Earlier this month, the House sent the American Health Care Act (AHCA) to the Senate, which is now crafting its own bill to repeal and replace key elements of the Affordable Care Act (ACA) through budget reconciliation. A provision of the ACA that was once in the crosshairs of Republican lawmakers has appeared to receive little attention in recent years. That might be about to change.
The Boards of Trustees for Medicare will likely soon release a report, which is expected to project rising Medicare costs. Medicare spending levels that exceed the target threshold will trigger the Independent Payment Advisory Board (IPAB) to spring into action and figure out where to cut. Here’s the rub: In the seven years since IPAB was outlined in the ACA, no one has ever served on the 15-person panel, nor has anyone even been nominated. But even if IPAB never comes to exist, Republican policymakers might still need to consider Medicare cuts. And determining where to cut will fall squarely on the shoulders of US Department of Health and Human Services (HHS) Secretary Tom Price.
The IPAB policy is this: An independent board would recommend cost-saving changes to Medicare. Congress would have to take action to consider those changes, or come up with its own plan to bring Medicare spending back in line with the target rate. Even though IPAB was never formed, provisions in the law call for action anyway.
IPAB was once a major focus area of health care stakeholders, and was referred to as “death panels” by opponents. Over the past several years, however, IPAB has been on the back burner. When crafting AHCA, House Republicans opted not to address IPAB, which falls outside of the budget reconciliation rules. Both Republican and Democratic lawmakers have proposed bills to repeal it. It could be considered in a separate vehicle by Congress later this year.

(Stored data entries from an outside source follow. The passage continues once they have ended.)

* 6-(1'-Hydroxy-2'-oxopropyl)-tetrahydropterin <=> 6-Pyruvoyltetrahydropterin. 6-(1'-Hydroxy-2'-oxopropyl)-tetrahydropterin + NADP+ <=> 6-Pyruvoyltetrahydropterin + NADPH + H+ (R11763, EC 1.1.1.153). Catalysed by sepiapterin reductase: 119442299.
* Tetrahydrobiopterin <=> 7,8-Dihydrobiopterin. Tetrahydrobiopterin + NADP+ <=> 7,8-Dihydrobiopterin + NADPH + H+ (R11765, EC 1.5.1.3). Catalysed by dihydrofolate reductase: Dhfr.
* N-Acetylneuraminate <=> N-Acetyl-D-mannosamine. N-Acetylneuraminate <=> N-Acetyl-D-mannosamine + Pyruvate (R01811, EC 4.1.3.3). Catalysed by N-acetylneuraminate lyase: 119441580.
* Tyramine <=> 4-Hydroxyphenylacetaldehyde. Tyramine + H2O + Oxygen <=> 4-Hydroxyphenylacetaldehyde + Ammonia + Hydrogen peroxide (R02382, EC 1.4.3.4). Catalysed by monoamine oxidase: 119442062, 119442063, 119456512.
* Very-long-chain acyl-CoA <=> Very-long-chain trans-2,3-dehydroacyl-CoA. Very-long-chain acyl-CoA + NADP+ <=> Very-long-chain trans-2,3-dehydroacyl-CoA + NADPH + H+ (R10828, EC 1.3.1.93). Catalysed by very-long-chain enoyl-CoA reductase: 119432651, Sc2 (119433389).
* Sphinganine <=> Sphinganine 1-phosphate. ATP + Sphinganine <=> ADP + Sphinganine 1-phosphate (R02976, EC 2.7.1.91). Catalysed by sphingosine kinase: 119440191, 119454031.
* Sphinganine 1-phosphate <=> Ethanolamine phosphate. Sphinganine 1-phosphate <=> Ethanolamine phosphate + Hexadecanal (R02464, EC 4.1.2.27). Catalysed by sphinganine-1-phosphate aldolase: Sply.
* Ethanolamine phosphate <=> Acetaldehyde. Ethanolamine phosphate + H2O <=> Acetaldehyde + Ammonia + Orthophosphate (R00748, EC 4.2.3.2). Catalysed by ethanolamine-phosphate phospho-lyase: 119437644.
* Sphinganine <=> Dihydroceramide. Dihydroceramide + H2O <=> Fatty acid + Sphinganine (R06518, EC 3.5.1.23). Catalysed by acid ceramidase: 119449998; neutral ceramidase: CDase.
* Sphinganine <=> Sphinganine 1-phosphate. Sphinganine 1-phosphate + H2O <=> Sphinganine + Orthophosphate (R06520, EC 3.1.3.4). Catalysed by phospholipid phosphatase: 119431395, 119433060, 119433960, 119434561; sphingosine-1-phosphate phosphotase 2: 119465126.
* Phytosphingosine <=> Phytoceramide. Phytoceramide + H2O <=> Fatty acid + Phytosphingosine (R06528, EC 3.5.1.23). Catalysed by acid ceramidase: 119449998; neutral ceramidase: CDase.
* N-Acylsphingosine <=> Ceramide 1-phosphate. ATP + N-Acylsphingosine <=> ADP + Ceramide 1-phosphate (R01495, EC 2.7.1.138). Catalysed by ceramide kinase: 119461266.
* N-Acylsphingosine <=> Sphingosine. Acyl-CoA + Sphingosine <=> CoA + N-Acylsphingosine (R01496, EC 2.3.1.291, 2.3.1.299). Catalysed by sphingoid base N-stearoyltransferase: 119456326; sphingoid base N-palmitoyltransferase: 119442028.
* Sphingosine <=> Sphingosine 1-phosphate. Sphingosine 1-phosphate + H2O <=> Sphingosine + Orthophosphate (R06521, EC 3.1.3.4). Catalysed by phospholipid phosphatase: 119431395, 119433060, 119433960, 119434561; sphingosine-1-phosphate phosphotase 2: 119465126.
* N-Acylsphingosine <=> Glucosylceramide. Glucosylceramide + H2O <=> D-Glucose + N-Acylsphingosine (R01498, EC 3.2.1.45). Catalysed by glucosylceramidase: 119440625, 119440627, 119441190, 119442346, 119442347, 119442352, 119442355, 119442356, 119455766.
* N-Acylsphingosine <=> Sphingomyelin. Sphingomyelin + H2O <=> N-Acylsphingosine + Choline phosphate (R02541, EC 3.1.4.12). Catalysed by sphingomyelin phosphodiesterase: 119432472, 119459033, 119461723, 119461771, 119462277; sphingomyelin phosphodiesterase 2: nSMase (119464490); sphingomyelin phosphodiesterase 4: 119445484.
* N-Acylsphingosine <=> Ceramide 1-phosphate. Ceramide 1-phosphate + H2O <=> N-Acylsphingosine + Orthophosphate (R06522, EC 3.1.3.4). Catalysed by phospholipid phosphatase: 119431395, 119433060, 119433960, 119434561; sphingosine-1-phosphate phosphotase 2: 119465126.
* N-Acylsphingosine <=> Sphingomyelin. N-Acylsphingosine + Phosphatidylcholine <=> Sphingomyelin + 1,2-Diacyl-sn-glycerol (R08969, EC 2.7.8.27). Catalysed by sphingomyelin synthase / ceramide phosphoethanolamine synthase / phosphatidylethanolamine phospholipase C: 119437139.
* S-(Hydroxymethyl)glutathione <=> S-Formylglutathione. S-(Hydroxymethyl)glutathione + NAD+ <=> S-Formylglutathione + NADH + H+ (R06983, EC 1.1.1.284). Catalysed by S-(hydroxymethyl)glutathione dehydrogenase / alcohol dehydrogenase: 119436809, Fdh, 119439908.
* S-Formylglutathione <=> Formate. S-Formylglutathione + H2O <=> Formate + Glutathione (R00527, EC 3.1.2.12). Catalysed by S-formylglutathione hydrolase: 119432775.
* (GlcNAc)2 (Man)5 (Asn)1 <=> (GlcNAc)3 (Man)5 (Asn)1. UDP-N-acetyl-D-glucosamine + G00012 <=> UDP + G00013 (R05983, EC 2.4.1.101). Catalysed by alpha-1,3-mannosyl-glycoprotein beta-1,2-N-acetylglucosaminyltransferase: 119455356, 125943494.
* Dopamine <=> 3,4-Dihydroxyphenylacetaldehyde. Dopamine + H2O + Oxygen <=> 3,4-Dihydroxyphenylacetaldehyde + Ammonia + Hydrogen peroxide (R04300, EC 1.4.3.4). Catalysed by monoamine oxidase: 119442062, 119442063, 119456512.
* 3-Methoxytyramine <=> 3-Methoxy-4-hydroxyphenylacetaldehyde. 3-Methoxytyramine + H2O + Oxygen <=> 3-Methoxy-4-hydroxyphenylacetaldehyde + Hydrogen peroxide + Ammonia (R04890, EC 1.4.3.4). Catalysed by monoamine oxidase: 119442062, 119442063, 119456512.
* 3-Methoxy-4-hydroxyphenylacetaldehyde <=> Homovanillate. 3-Methoxy-4-hydroxyphenylacetaldehyde + NAD+ + H2O <=> Homovanillate + NADH + H+ (R04888, EC 1.2.1.5). Catalysed by aldehyde dehydrogenase (NAD(P)+): Aldh-III.
* 3-Methoxy-4-hydroxyphenylacetaldehyde <=> Homovanillate. 3-Methoxy-4-hydroxyphenylacetaldehyde + NADP+ + H2O <=> Homovanillate + NADPH + H+ (R04889, EC 1.2.1.5). Catalysed by aldehyde dehydrogenase (NAD(P)+): Aldh-III.
* gamma-L-Glutamyl-L-cysteine <=> 5-Oxoproline + L-Cysteine (R02743, EC 4.3.2.9). Catalysed by gamma-glutamylcyclotransferase: 119432428.
* 5-Oxoproline <=> L-Glutamate. ATP + 5-Oxoproline + 2 H2O <=> ADP + Orthophosphate + L-Glutamate (R00251, EC 3.5.2.9). Catalysed by 5-oxoprolinase (ATP-hydrolysing): 119434398.
* Propanoate <=> Propanoyl-CoA. ATP + Propanoate + CoA <=> AMP + Diphosphate + Propanoyl-CoA (R00925, EC 6.2.1.1, 6.2.1.17). Catalysed by acetyl-CoA synthetase: 119442561, AcCoAS; propionyl-CoA synthetase: 119450541.
* D-Tagatose 6-phosphate <=> D-Tagatose 1,6-bisphosphate. D-Tagatose 6-phosphate + ATP <=> D-Tagatose 1,6-bisphosphate + ADP (R03236, EC 2.7.1.11). Catalysed by 6-phosphofructokinase 1: Pfk.
* D-Tagatose 6-phosphate <=> D-Tagatose 1,6-bisphosphate. CTP + D-Tagatose 6-phosphate <=> CDP + D-Tagatose 1,6-bisphosphate (R03237, EC 2.7.1.11). Catalysed by 6-phosphofructokinase 1: Pfk.
* D-Tagatose 6-phosphate <=> D-Tagatose 1,6-bisphosphate. UTP + D-Tagatose 6-phosphate <=> UDP + D-Tagatose 1,6-bisphosphate (R03238, EC 2.7.1.11). Catalysed by 6-phosphofructokinase 1: Pfk.
* D-Tagatose 6-phosphate <=> D-Tagatose 1,6-bisphosphate. ITP + D-Tagatose 6-phosphate <=> IDP + D-Tagatose 1,6-bisphosphate (R03239, EC 2.7.1.11). Catalysed by 6-phosphofructokinase 1: Pfk.
* D-myo-Inositol 1,4,5-trisphosphate <=> 1D-myo-Inositol 1,4-bisphosphate. D-myo-Inositol 1,4,5-trisphosphate + H2O <=> 1D-myo-Inositol 1,4-bisphosphate + Orthophosphate (R03394, EC 3.1.3.56). Catalysed by inositol polyphosphate 5-phosphatase INPP5A: 5PtaseI; inositol polyphosphate 5-phosphatase INPP5J/K: 119446199.
* 1D-myo-Inositol 1,4-bisphosphate <=> myo-Inositol 4-phosphate. 1D-myo-Inositol 1,4-bisphosphate + H2O <=> myo-Inositol 4-phosphate + Orthophosphate (R03393, EC 3.1.3.57). Catalysed by inositol polyphosphate 1-phosphatase: Ipp.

Last year, the Boards of Trustees for Medicare predicted 2017 would be the first year that spending in Medicare would exceed the target rate set in law, triggering proposals to cut spending in the program. The Trustees missed their April 30 deadline to determine if Medicare cuts were needed.
What is the process?
The law lays out a six-step process. If 2017 becomes the year that Medicare spending trends trigger action, the process begins with the Trustees report, which was due at the end of April. IPAB (if it existed) would then have the summer to work on and finalize proposals to reduce spending and bring it in line with the target established by the US Centers for Medicare and Medicaid Services (CMS) chief actuary (OACT). The final proposal would need to be submitted to the Medicare Payment Advisory Commission and to HHS by September 1. However, with no IPAB ready to take on this charge, the requirements default to HHS, which needs to turn around the proposals by January 25, 2018.
Congress would need to address these proposals in 2018, as the ACA requires HHS to begin automatically implementing the proposals by August 15, 2018. Congress could pass superseding legislation that saves the same amount of money, or it could vote to waive IPAB requirements (which would require a supermajority in the Senate).
What can be cut?
The law stipulates that IPAB (or HHS acting in its place) cannot offer recommendations that would ration care, raise revenues or Part A or Part B premiums, increase cost sharing, or change benefits or reduce the number of people eligible for coverage. During the initial phase of this policy (until 2019), the law limits where the savings proposals can come from.
What is the trigger?
What sets all of this in motion is a formula that compares projected growth in Medicare per capita spending to the rates of inflation for 2015 through 2019. After 2019, the comparison is to the gross domestic product plus one percentage point. The specific rate of inflation is the average of the projected percentage increase in the consumer price index for all Urban Consumers (CPI-U) and the medical care expenditure category of the CPI-U. In general, measures of inflation capture price increases and not changes in the use or intensity of services.
Keep a look out for the 2017 Medicare Trustees report, which did not meet its April deadline. If the trigger does get pulled, we could be in for an ever more complicated health policy journey in the near future.